ACTIVITY: Return only the stretch of the material below that begins with the line containing "## Further reactions" and ends with the line containing "7,8-Dihydroneopterin => 7,8-Dihydroxanthopterin.", exactly; both of those lines belong to it.

SOURCE MATERIAL:
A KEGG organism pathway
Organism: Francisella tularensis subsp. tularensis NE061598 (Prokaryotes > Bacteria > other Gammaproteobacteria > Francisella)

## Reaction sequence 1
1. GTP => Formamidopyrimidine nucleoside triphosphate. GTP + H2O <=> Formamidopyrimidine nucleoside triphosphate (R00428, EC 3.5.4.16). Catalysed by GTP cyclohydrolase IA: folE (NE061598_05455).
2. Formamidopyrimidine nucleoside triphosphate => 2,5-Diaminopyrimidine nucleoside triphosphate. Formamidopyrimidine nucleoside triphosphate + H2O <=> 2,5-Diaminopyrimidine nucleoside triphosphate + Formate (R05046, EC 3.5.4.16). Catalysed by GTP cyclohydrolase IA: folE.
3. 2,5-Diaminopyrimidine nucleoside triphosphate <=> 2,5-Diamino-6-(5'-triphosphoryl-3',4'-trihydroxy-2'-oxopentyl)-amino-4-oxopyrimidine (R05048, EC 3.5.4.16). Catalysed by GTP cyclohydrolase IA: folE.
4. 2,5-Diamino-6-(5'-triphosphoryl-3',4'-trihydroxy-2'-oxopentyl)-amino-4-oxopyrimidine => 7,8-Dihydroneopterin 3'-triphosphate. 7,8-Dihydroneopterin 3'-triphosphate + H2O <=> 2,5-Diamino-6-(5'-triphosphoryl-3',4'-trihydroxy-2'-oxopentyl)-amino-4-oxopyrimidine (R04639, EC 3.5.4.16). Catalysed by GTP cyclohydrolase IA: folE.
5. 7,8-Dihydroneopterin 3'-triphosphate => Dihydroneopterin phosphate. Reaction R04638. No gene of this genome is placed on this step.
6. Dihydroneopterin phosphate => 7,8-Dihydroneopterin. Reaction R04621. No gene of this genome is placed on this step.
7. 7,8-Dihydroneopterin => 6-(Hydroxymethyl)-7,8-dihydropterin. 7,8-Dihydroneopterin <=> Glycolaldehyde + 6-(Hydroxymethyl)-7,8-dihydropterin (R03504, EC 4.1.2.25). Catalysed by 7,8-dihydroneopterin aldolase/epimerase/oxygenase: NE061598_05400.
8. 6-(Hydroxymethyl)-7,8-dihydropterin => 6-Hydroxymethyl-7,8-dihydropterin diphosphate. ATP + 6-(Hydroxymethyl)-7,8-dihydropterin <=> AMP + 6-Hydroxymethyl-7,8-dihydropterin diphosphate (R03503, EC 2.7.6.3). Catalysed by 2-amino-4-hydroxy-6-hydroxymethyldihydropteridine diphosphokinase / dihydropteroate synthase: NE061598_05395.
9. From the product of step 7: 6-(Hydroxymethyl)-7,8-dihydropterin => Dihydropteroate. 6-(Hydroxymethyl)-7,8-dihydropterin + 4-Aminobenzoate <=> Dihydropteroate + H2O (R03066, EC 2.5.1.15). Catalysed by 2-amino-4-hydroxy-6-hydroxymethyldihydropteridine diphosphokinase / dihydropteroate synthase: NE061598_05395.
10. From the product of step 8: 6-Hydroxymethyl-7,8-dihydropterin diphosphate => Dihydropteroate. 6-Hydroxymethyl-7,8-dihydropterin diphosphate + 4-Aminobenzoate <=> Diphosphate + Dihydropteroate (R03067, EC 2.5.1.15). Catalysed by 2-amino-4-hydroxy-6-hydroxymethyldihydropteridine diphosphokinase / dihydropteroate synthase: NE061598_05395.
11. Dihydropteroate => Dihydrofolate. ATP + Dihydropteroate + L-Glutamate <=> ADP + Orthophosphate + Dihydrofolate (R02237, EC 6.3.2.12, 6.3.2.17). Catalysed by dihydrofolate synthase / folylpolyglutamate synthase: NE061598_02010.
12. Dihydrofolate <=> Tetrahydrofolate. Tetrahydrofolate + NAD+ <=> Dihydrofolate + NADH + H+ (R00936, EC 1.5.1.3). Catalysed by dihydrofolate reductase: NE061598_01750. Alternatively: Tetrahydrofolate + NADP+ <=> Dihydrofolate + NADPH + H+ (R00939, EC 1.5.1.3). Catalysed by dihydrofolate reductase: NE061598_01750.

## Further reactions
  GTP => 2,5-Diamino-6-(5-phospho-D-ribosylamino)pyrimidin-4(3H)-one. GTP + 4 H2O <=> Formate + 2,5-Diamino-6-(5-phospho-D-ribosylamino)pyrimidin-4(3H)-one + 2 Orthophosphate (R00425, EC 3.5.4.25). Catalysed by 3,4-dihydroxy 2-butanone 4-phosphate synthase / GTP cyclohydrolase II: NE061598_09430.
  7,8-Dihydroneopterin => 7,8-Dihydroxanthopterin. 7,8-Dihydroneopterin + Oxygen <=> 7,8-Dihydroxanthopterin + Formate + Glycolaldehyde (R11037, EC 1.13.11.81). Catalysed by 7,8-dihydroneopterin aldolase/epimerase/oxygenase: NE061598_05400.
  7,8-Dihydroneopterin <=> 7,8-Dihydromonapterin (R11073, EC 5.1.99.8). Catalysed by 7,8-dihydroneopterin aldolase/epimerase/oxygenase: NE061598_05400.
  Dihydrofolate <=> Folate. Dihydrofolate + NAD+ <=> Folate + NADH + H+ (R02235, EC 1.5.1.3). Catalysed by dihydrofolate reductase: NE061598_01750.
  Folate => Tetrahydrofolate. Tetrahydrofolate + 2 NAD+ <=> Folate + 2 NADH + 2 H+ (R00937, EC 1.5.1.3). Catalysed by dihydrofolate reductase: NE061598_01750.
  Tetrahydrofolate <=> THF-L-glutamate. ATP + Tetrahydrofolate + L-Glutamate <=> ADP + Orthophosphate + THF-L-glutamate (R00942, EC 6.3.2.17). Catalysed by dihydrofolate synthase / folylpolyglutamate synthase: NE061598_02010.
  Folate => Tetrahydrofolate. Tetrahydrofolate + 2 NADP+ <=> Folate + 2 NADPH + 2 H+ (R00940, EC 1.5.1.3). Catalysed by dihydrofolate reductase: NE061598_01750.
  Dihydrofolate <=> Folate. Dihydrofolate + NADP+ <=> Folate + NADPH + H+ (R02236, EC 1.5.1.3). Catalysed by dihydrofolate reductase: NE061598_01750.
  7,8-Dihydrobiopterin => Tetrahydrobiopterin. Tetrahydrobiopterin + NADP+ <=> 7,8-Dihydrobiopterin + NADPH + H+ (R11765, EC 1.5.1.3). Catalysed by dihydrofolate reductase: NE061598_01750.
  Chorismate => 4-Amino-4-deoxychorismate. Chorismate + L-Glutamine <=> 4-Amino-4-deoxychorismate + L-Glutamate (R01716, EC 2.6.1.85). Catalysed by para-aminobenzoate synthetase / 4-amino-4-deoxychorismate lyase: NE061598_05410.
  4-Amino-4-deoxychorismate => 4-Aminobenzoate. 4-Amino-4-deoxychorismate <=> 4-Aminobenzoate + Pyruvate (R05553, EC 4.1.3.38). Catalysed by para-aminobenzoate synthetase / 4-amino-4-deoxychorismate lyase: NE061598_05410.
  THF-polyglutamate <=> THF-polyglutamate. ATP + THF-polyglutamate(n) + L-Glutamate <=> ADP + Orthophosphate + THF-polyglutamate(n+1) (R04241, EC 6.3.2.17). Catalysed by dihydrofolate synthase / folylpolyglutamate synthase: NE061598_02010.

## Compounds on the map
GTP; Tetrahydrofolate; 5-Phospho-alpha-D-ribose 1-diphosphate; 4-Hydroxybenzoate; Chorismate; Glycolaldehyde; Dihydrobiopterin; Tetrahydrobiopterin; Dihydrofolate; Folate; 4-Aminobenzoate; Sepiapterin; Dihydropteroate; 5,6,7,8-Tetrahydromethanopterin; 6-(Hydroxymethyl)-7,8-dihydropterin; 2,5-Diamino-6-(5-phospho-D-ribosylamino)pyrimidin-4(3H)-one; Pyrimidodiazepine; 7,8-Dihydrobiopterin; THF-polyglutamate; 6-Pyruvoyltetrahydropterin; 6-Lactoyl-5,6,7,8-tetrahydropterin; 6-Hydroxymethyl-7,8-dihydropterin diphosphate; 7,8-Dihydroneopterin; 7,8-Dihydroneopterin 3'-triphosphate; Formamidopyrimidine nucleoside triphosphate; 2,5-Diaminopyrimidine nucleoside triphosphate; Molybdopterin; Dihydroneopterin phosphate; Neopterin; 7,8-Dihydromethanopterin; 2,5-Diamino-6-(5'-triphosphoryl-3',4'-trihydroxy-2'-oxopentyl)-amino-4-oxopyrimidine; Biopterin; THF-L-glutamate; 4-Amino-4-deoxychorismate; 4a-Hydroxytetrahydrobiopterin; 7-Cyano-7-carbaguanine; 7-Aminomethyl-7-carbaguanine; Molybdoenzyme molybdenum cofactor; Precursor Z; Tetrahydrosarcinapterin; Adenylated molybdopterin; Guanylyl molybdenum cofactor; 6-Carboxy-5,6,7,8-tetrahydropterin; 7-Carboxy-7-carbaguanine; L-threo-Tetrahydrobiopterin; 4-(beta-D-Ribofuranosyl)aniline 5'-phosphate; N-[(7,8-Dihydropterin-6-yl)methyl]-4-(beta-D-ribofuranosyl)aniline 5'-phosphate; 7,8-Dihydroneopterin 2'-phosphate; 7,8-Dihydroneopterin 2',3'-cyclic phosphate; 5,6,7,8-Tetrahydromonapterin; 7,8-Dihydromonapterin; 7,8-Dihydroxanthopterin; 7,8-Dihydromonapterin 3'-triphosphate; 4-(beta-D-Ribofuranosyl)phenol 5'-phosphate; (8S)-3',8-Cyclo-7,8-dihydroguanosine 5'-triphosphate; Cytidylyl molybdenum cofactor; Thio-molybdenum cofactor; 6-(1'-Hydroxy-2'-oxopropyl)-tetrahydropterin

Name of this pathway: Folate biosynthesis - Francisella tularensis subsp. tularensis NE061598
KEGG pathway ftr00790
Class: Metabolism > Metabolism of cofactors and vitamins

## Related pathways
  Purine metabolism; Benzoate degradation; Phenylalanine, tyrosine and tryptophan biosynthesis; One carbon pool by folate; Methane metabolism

ANSWER SPACE:
## Further reactions
  GTP => 2,5-Diamino-6-(5-phospho-D-ribosylamino)pyrimidin-4(3H)-one. GTP + 4 H2O <=> Formate + 2,5-Diamino-6-(5-phospho-D-ribosylamino)pyrimidin-4(3H)-one + 2 Orthophosphate (R00425, EC 3.5.4.25). Catalysed by 3,4-dihydroxy 2-butanone 4-phosphate synthase / GTP cyclohydrolase II: NE061598_09430.
  7,8-Dihydroneopterin => 7,8-Dihydroxanthopterin. 7,8-Dihydroneopterin + Oxygen <=> 7,8-Dihydroxanthopterin + Formate + Glycolaldehyde (R11037, EC 1.13.11.81). Catalysed by 7,8-dihydroneopterin aldolase/epimerase/oxygenase: NE061598_05400.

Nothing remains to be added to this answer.